国会前に人の波 牧師、信徒らも連日参加 「安保関連法案」ヤマ場 2015年9月26日

和解と平和進める使命 約150人が為政者のため祈る

 安保関連法案をめぐる与野党の攻防が山場を迎え、国会前での抗議行動も日増しに熱を帯びている。8月30日、「戦争させない・9条壊すな!総がかり行動実行委員会」と「SEALDs(シールズ)」が呼びかけた国会周辺でのデモには、雨天にもかかわらず約12万人(主催者発表)が参加。全国各地で同日行われた集会への参加者も合わせると30万人を超えると見られている。

 歩道を埋める人波の中には、「平和を実現するキリスト者ネット」「カトリック正義と平和協議会」の幟と共に多くの信徒や牧師、神父の姿も。幸田和生氏(東京教区補佐司教)=写真下=は、街宣車の上でマイクを取り、日本の教会が結果として戦争に協力した歴史への悔いを語った。

 翌9月1日には、参議院議員会館で開催された「9・1PMPM(Peace Makers’ Prayer Meeting)@国会2」に、キリスト者ら約150人が集まった。企画したのは、同法案について国会議員への要請を行う「特定秘密保護法に反対する牧師の会」のメンバーら実行委員会。7月13日に衆議院第一議員会館で125人を集めた第1回目に続いての開催となった。

 朝岡勝氏(日本同盟教団徳丸町キリスト教会牧師)による司会のもと、日基教団学生キリスト教友愛会主事で牧師の野田沢氏が開会祈祷。続いて登壇したのは、横浜市立大学3年で「SEALDs(シールズ)」のメンバーとしても活動する桑島みくにさん=写真下。

 「いま多くの若者が怒りを原動力に行動しているかもしれません。でも、わたしたちキリスト者は怒りに向かっているのではなく、希望に向かっているということを忘れたくありません。キリスト者は希望を抱き、希望を語る必要があると思います。『み国を来らせ給え』と祈るわたしたちが、いまの日本社会がどうあるべきか、み国を考えつつ行動したいと思います」と語った=ページ下部に抜粋。

 続いて、憲法学者の稲正樹氏(国際基督教大学客員教授)が「キリスト者、憲法研究者、日本の市民として安保関連法案にどう向き合うか」と題して講演。全能な神はすべてを支配しておられるのだから、福音と社会状況とを二分することは根本的な誤りだと述べ、キリスト者として和解と平和を進める使命を自覚することを勧めた。

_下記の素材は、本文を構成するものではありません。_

Disease: agammaglobulinemia 4
Species: Danio rerio
Database: Alliance of Genome Resources disease annotations
Description: An agammaglobulinemia that has material basis in a mutation a homozygous mutation in the BLNK gene on chromosome 10q23.2.
Identifier: DOID:0060027
Synonyms: AGM4; autosomal recessive agammaglobulinemia 4; autosomal recessive agammaglobulinemia due to BLNK defect; B cell linker protein deficiency; BLNK deficiency
Parent terms: is a autosomal recessive disease; is a agammaglobulinemia
Evidence codes: IEA electronic annotation

Associated genes (1):
- blnk (B cell linker): implicated via orthology, IEA based on BLNK (Hsa)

 また、憲法学者の立場からは、「日本国憲法は市民革命の所産ではなかったが、戦後70年かけて市民は憲法のテキストを血肉としてきた。この未完のプロジェクトを次世代に継承する必要があるのに、現政権はそれを廃棄しようとしている」と述べ、権力者が恣意的に憲法解釈を変える現状は立憲主義の否定であり、法的な意味でクーデーター事態であると指摘。

 さらに、日本国民としては、安保関連法案が廃案にならなかったとしても「三位一体ならぬ三論一体(弁護士の弁論、研究者の理論、広範な国民の世論)が裁判所を動かして、違憲判決(安保関連法案の9条違反、平和的生存権違反)が出る可能性がある」ため、非戦を願う世論を維持し続けることが重要だと語った。

 ゴスペルシンガーの内藤容子さんによる賛美の後、参加者は2、3人のグループに分かれてそれぞれ祈り合った。

 参加者からは「桑島さんのスピーチに感動した」「キリスト者が共に祈ることが、希望を生み出す力になることを感じた」などの感想が聞かれた。(取材 栗山のぞみ)

 

光は闇の中でこそ役割果たす 横浜市立大学 桑島みくにさん

 

 クリスチャンの友人と共に祈る時、世との違いを決定的に感じるのは、権力者、政治家のために祈れるということです。安保法案に反対しながら、安倍首相をはじめとする政治家のために祈る人、その背後で動かしているアメリカの権力者のために祈る人、脅威とされているテロリストのために、北朝鮮や中国のために、祈る人がどれだけいるでしょうか。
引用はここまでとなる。